* _Recorded data_:

____

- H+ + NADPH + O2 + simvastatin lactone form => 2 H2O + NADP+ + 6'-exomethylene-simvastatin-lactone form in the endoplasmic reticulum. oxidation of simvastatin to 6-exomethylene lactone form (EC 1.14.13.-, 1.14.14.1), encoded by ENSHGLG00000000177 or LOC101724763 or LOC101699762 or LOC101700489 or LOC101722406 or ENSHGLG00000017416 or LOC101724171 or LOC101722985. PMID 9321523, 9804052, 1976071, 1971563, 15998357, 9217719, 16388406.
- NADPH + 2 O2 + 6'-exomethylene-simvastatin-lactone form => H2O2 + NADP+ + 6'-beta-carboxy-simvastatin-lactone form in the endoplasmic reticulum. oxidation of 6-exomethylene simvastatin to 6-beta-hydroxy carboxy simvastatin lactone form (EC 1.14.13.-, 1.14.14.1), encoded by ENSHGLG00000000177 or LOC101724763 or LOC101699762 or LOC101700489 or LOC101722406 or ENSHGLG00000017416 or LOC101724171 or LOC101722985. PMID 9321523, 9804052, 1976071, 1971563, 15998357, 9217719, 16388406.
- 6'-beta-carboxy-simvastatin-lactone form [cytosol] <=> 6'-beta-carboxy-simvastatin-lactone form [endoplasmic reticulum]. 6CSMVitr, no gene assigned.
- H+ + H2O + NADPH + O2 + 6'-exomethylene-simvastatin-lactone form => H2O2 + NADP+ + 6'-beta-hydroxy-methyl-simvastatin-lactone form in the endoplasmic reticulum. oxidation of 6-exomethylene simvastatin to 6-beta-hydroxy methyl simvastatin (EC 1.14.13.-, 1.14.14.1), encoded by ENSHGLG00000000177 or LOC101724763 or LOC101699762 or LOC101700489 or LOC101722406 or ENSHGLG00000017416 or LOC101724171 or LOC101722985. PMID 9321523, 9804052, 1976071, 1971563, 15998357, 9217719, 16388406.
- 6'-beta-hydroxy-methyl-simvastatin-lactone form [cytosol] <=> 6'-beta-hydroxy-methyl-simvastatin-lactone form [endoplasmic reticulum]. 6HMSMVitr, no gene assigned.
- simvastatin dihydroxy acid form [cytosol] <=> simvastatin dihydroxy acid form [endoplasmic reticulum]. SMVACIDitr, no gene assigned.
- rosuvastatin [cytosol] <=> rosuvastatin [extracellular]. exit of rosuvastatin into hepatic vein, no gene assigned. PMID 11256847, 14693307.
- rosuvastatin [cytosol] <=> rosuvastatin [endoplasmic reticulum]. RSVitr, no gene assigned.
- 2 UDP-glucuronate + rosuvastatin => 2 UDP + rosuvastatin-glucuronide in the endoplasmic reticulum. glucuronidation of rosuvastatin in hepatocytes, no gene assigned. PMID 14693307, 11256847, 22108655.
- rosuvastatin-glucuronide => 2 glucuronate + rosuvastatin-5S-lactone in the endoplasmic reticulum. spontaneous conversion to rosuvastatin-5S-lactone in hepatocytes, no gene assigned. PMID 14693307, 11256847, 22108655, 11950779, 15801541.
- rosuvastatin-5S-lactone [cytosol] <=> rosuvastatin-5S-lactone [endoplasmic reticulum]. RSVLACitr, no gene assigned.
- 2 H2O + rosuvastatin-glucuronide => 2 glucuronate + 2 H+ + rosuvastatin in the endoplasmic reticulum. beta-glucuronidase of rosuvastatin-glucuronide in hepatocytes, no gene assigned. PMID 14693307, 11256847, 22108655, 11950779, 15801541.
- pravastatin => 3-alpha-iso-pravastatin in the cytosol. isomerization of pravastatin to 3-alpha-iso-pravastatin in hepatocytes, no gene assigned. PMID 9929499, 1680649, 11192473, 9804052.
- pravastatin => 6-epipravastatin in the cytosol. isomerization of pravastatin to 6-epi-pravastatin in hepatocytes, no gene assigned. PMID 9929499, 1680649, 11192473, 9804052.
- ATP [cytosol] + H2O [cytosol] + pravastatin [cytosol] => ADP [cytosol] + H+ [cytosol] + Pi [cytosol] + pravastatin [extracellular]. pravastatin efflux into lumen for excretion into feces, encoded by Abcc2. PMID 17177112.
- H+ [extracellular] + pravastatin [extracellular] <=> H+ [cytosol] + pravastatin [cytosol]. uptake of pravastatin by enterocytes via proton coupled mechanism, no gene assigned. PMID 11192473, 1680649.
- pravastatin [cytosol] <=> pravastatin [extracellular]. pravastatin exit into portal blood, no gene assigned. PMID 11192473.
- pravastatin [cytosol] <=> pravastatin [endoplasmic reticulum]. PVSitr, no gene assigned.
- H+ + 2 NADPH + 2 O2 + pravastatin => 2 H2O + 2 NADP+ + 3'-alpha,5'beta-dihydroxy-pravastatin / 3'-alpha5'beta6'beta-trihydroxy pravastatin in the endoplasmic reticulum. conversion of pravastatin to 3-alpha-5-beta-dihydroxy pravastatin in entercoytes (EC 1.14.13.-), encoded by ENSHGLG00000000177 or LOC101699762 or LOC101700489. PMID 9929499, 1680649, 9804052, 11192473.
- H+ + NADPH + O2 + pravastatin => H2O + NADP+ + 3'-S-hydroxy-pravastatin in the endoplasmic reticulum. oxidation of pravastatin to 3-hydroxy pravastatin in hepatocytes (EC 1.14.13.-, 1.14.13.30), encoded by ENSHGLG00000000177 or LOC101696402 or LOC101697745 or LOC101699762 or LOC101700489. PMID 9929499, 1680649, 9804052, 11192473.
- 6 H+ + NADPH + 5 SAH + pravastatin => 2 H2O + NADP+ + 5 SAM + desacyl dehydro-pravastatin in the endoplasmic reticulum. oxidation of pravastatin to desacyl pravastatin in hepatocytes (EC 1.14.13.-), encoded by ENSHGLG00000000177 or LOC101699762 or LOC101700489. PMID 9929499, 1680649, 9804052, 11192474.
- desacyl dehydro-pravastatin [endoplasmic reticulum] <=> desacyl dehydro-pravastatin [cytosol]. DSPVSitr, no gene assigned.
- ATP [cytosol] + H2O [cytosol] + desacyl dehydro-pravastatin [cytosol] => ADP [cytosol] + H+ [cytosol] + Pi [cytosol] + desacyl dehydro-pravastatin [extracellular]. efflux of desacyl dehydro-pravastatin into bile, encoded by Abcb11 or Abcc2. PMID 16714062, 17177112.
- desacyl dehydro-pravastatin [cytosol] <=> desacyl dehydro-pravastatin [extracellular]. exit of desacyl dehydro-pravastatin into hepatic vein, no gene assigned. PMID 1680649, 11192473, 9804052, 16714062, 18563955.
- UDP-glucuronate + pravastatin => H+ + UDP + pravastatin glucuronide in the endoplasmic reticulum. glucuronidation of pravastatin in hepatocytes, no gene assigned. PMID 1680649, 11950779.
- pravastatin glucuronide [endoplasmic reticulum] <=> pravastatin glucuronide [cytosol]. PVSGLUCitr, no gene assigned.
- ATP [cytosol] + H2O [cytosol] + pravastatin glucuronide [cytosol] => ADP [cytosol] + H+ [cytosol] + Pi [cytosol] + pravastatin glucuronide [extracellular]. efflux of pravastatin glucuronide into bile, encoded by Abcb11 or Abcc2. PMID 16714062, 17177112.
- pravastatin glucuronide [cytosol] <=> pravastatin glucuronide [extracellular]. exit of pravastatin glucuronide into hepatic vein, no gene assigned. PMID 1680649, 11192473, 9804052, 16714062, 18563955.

____

* _WORK INSTRUCTION_:
Once you have identified the lines above that contain "glucuronide", copy each of them.

* _ANSWER SECTION_:
- 2 UDP-glucuronate + rosuvastatin => 2 UDP + rosuvastatin-glucuronide in the endoplasmic reticulum. glucuronidation of rosuvastatin in hepatocytes, no gene assigned. PMID 14693307, 11256847, 22108655.
- rosuvastatin-glucuronide => 2 glucuronate + rosuvastatin-5S-lactone in the endoplasmic reticulum. spontaneous conversion to rosuvastatin-5S-lactone in hepatocytes, no gene assigned. PMID 14693307, 11256847, 22108655, 11950779, 15801541.
- 2 H2O + rosuvastatin-glucuronide => 2 glucuronate + 2 H+ + rosuvastatin in the endoplasmic reticulum. beta-glucuronidase of rosuvastatin-glucuronide in hepatocytes, no gene assigned. PMID 14693307, 11256847, 22108655, 11950779, 15801541.
- UDP-glucuronate + pravastatin => H+ + UDP + pravastatin glucuronide in the endoplasmic reticulum. glucuronidation of pravastatin in hepatocytes, no gene assigned. PMID 1680649, 11950779.
- pravastatin glucuronide [endoplasmic reticulum] <=> pravastatin glucuronide [cytosol]. PVSGLUCitr, no gene assigned.
- ATP [cytosol] + H2O [cytosol] + pravastatin glucuronide [cytosol] => ADP [cytosol] + H+ [cytosol] + Pi [cytosol] + pravastatin glucuronide [extracellular]. efflux of pravastatin glucuronide into bile, encoded by Abcb11 or Abcc2. PMID 16714062, 17177112.
- pravastatin glucuronide [cytosol] <=> pravastatin glucuronide [extracellular]. exit of pravastatin glucuronide into hepatic vein, no gene assigned. PMID 1680649, 11192473, 9804052, 16714062, 18563955.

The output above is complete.